Star Wars hyperdrive works by moving the ship out of normal space and into
hyperspace. The problem with this is one is out of connect with the universe
(unless one is in turn with the force and someone fries a planet) while
traveling which can result in some really big problems when one arrive at the
intendend destination. Similarlly Star War ships cannot do combat in
hyperspace while Star Trek ships can battle in Warp.
>This all results in
>> Star Trek being only TL 8-9.
>>
>> So If I had to give Krypton a TL I would say TL 8-9 with transportantion in
>> the Pre-Crisis being a 7-8 (Their space program was beyond pathatic)
>
>You are assuming suspended animation?
Jor-el was a Gadgeteer so he could have produced a primative FTL as Superman
stated PreCrisis in Action #500. I should point out that in the comic at
least the trip is not a long one. Action #500 (Pre-Crisis) clearly stated
that Krypton was in the Milky Way galaxy. Action #600 (Post-crisis) not only
put Krypton within the Milky Way galaxy but within 40 light years of Earth
("Friend in Need" pg 7 panel 1)
There are many indirect references both Pre and Post crisis that clearly
put Krypton in the Milky Way galaxy. For example in the story "To Kill a
Hero" Robin looks at a normal star chart and decares that in that reality
the star which Krypton orbited around doesn't exist (clearly impossible if
Krypton was in a different galaxy). The 'Space Exile' and recent "From
Krypton to..." sagas both indicate that Krypton is within the Milky Way
galaxy.
> Braintaping is not the same as forced learning.

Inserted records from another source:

Organism: Saccharomyces cerevisiae
Category: Metabolite Pathway / Metabolic

Summary:
The biosynthesis of cardiolipin (CL) begins in the endoplasmic reticulum. Glycerone phosphate interacts with an NADPH resulting in the release of NADP and glycerol 3-phosphate. Glycerol 3-phosphate reacts with glycerol-3-phosphate O-acyltransferase resulting in the release of 1-acyl-sn-glycerol 3-phosphate (lysophosphatidic acid or LysoPA). The resulting compound reacts with an acyl-CoA via lysophosphatidate acyltransferase, resulting in the release of a phosphatidic acid (PA or 1,2-diacyl-sn-glycerol 3-phosphate). Phosphatidic acid is transported to the mitochondrial outer membrane. Once in, it gets transported into the mitochondrial inner membrane. The phosphatidic acid reacts with cytidine triphosphate through a phosphatidate cytidyltransferase resulting in the release of a CDP-diacylglycerol (CDP-DG). The resulting compound reacts with a glycerol 3-phosphate through a CDP-diacylglycerol-glycerol-3-phosphate 3-phosphatidyltransferase resulting in the release of cytidine monophosphate and phosphatidylglycerophosphate (PGP). PGP reacts with phosphatidylglycerophosphatase GEP4 resulting in the release of phosphatidylglycerol (PG). PG reacts with a CDP-DG through a cardiolipin synthase resulting in the release of CL and cytidine monophosphate. Cardiolipin remodelling begins with the removal of an acyl chain to form 1-monolysocardiolipin (1-MLCL) via the lipase Cld1p. This is followed by the enzyme Taz1p transferring an acyl chain from a phospholipid (e.g. phosphatidylcholine) to reform cardiolipin.

Proteins:
Glycerol-3-phosphate O-acyltransferase 2 (GPT2, P36148); Glycerol-3-phosphate O-acyltransferase 1 (SCT1, P32784); acyl-CoA:lyso-phospholipid acyltransferase (ALE1, Q08548); Probable 1-acyl-sn-glycerol-3-phosphate acyltransferase (SLC1, P33333); Lipase 4 (TGL4, P36165); Lysophosphatidic acid:oleoyl-CoA acyltransferase 1 (LOA1, Q06508); Lipase 5 (TGL5, Q12043); CDP-diacylglycerol--glycerol-3-phosphate 3-phosphatidyltransferase (PGS1, P25578); Phosphatidate cytidylyltransferase, mitochondrial (TAM41, P53230); Phosphatidylglycerophosphatase GEP4, mitochondrial (GEP4, P38812); Protein UPS1, mitochondrial (UPS1, Q05776); Mitochondrial distribution and morphology protein 34 (MDM34, P53083); Phosphatidate cytidylyltransferase (CDS1, P38221); Mitochondrial distribution and morphology protein 35 (MDM35, O60200); Maintenance of mitochondrial morphology protein 1 (MMM1, P41800); Mitochondrial distribution and morphology protein 10 (MDM10, P18409); Mitochondrial distribution and morphology protein 12 (MDM12, Q92328); Cardiolipin synthase (CMP-forming) (CRD1, Q07560); lipase Cldp1 (CENPK1137D_3078, N1P9W4); transacylase Taz1p (CENPK1137D_1833, N1NWI7)

Metabolites:
(2E)-Hexadecenoyl-CoA; 1-MLCL(0:0/16:0/16:0/16:0); 1-palmitoylglycerol 3-phosphate; 2-MLCL(16:0/16:0/16:0/0:0); CDP-DG(12:0/14:1(11Z)); CDP-DG(14:1(11Z)/26:0); CL(12:0/14:1(11Z)/14:1(11Z)/26:0); Coenzyme A; Cytidine monophosphate; Cytidine triphosphate; Glycerol 3-phosphate; Glycerone phosphate; Hydrogen Ion; NADP; NADPH; PA(12:0/14:1(11Z)); PG(16:0/16:0); PGP(16:0/16:0); Palmityl-CoA; Phosphate; Pyrophosphate; Water

Steps:
1. Hydrogen Ion + Glycerone phosphate + NADPH => NADP + Glycerol 3-phosphate
2. (2E)-Hexadecenoyl-CoA + Glycerol 3-phosphate => Coenzyme A + 1-palmitoylglycerol 3-phosphate; catalyst: Glycerol-3-phosphate O-acyltransferase (GPT2, SCT1)
3. Palmityl-CoA + 1-palmitoylglycerol 3-phosphate => Coenzyme A + PA(12:0/14:1(11Z)); catalyst: oleoyl-CoA: lysophosphatidate acyltransferase (LOA1, ALE1, TGL4, SLC1, TGL5)
4. Transport: PA(12:0/14:1(11Z)) [Endoplasmic Reticulum] => PA(12:0/14:1(11Z)) [Mitochondrial Outer Membrane]; transporter: ERMES COMPLEX (MMM1, MDM12, MDM10, MDM34)
5. Transport: PA(12:0/14:1(11Z)) [Mitochondrial Outer Membrane] => PA(12:0/14:1(11Z)) [Inner Membrane]; transporter: Ups1/Mdm35p heterodimer (UPS1, MDM35)
6. PA(12:0/14:1(11Z)) + Cytidine triphosphate + Hydrogen Ion => CDP-DG(12:0/14:1(11Z)) + Pyrophosphate; catalyst: Phosphatidate cytidylyltransferase (CDS1, TAM41); EC 2.7.7.41
7. CDP-DG(12:0/14:1(11Z)) + Glycerol 3-phosphate => Cytidine monophosphate + PGP(16:0/16:0) + Hydrogen Ion; catalyst: CDP-diacylglycerol--glycerol-3-phosphate 3-phosphatidyltransferase (PGS1); EC 2.7.8.5
8. Water + PGP(16:0/16:0) => PG(16:0/16:0) + Phosphate; catalyst: Phosphatidylglycerophosphatase GEP4, mitochondrial (GEP4); EC 3.1.3.27
9. PG(16:0/16:0) + CDP-DG(14:1(11Z)/26:0) => Cytidine monophosphate + CL(12:0/14:1(11Z)/14:1(11Z)/26:0) + Hydrogen Ion; catalyst: Cardiolipin synthase (CMP-forming) (CRD1); EC 2.7.8.41
10. CL(12:0/14:1(11Z)/14:1(11Z)/26:0) => CL(12:0/14:1(11Z)/14:1(11Z)/26:0) (the change is not specified)
11. CL(12:0/14:1(11Z)/14:1(11Z)/26:0) => 1-MLCL(0:0/16:0/16:0/16:0); catalyst: lipase Cldp1 (CENPK1137D_3078)
12. 1-MLCL(0:0/16:0/16:0/16:0) => 2-MLCL(16:0/16:0/16:0/0:0)
13. 2-MLCL(16:0/16:0/16:0/0:0) => 2-MLCL(16:0/16:0/16:0/0:0) (the change is not specified)
14. 2-MLCL(16:0/16:0/16:0/0:0) => CL(12:0/14:1(11Z)/14:1(11Z)/26:0); catalyst: transacylase Taz1p (CENPK1137D_1833)

References:
PMID 8196651, PMID 7961476, PMID 15210723, PMID 7476212, PMID 8789261, PMID 9169874, PMID 11544256, PMID 8196765, PMID 24374639, PMID 7608137, PMID 1332308, PMID 8972579, PMID 8203164

Pathway: Cardiolipin Biosynthesis CL(12:0/14:1(11Z)/14:1(11Z)/26:0) (SMP0005569, PW006367)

On the contrary. Being able to program learning directly into a human
brain IS the same thing as braintaping. The difference of course,
is that in the Star Wars universe a person is more than the sum of their
experiences.
> >So no, medicine is higher.
> >
> >> FTL seems to somewhat primitive to Star Trek so it at 9.
> >
> >How do you define 'somewhat primitive'? Hyperdrive is vastly superior
> >in speeds to Star Trek hyperdrive - in Star Wars, drives capable of
> >crossing the entire galaxy in under a month exist, and Millenium
> >Falcon is even faster than that.
>
> Hyperdrive works by moving an object into hyperspace ie removing it from the
> physical universe. Star Trek uses Warp drive which literally warps normal
> space around it - the Gravity Drive in the movie Event Horizon is baced on a
> similar consept. A Star Trek ship in Warp can react to changes in the
> universe while a Star Wars spaceship is blind, deaf, and dumb until it
> emerges from hyperspace.
Of course that has nothing to do with the relative sophistication of the
technologies involved, but rather with differences in what their
respective multiverses will allow. Even primitive Star Trek ftl drives operate
nothing like Star Wars drives. This is one of those cases where apples are
being compared to crankshafts.
>In the context of the orignal three movies we don't really see anything that
>suggests anything beyond simple cold fusion power (TL 9). I would like to
>point out that efficiency in of itself doesn't indicate anything. A ounce
>(2.5 grams) of pure antimatter can destroy an *entire planet* (TOS episode
>Obsession)
First lesson: Don't get your science from Star Trek.
If 2.5 grams of anti mater suddenly appeared in the Earth's core, it
would detonate with an energy of 2.25 x 10^14 Joules, or 53.8
kilotons. You'd get some some big disruptions on the surface, but the
planet would still be here.
[*calculate*]
You're off by a factor of 2, I think. Forgot the 2.5 grams of
matter with which the antimatter will react?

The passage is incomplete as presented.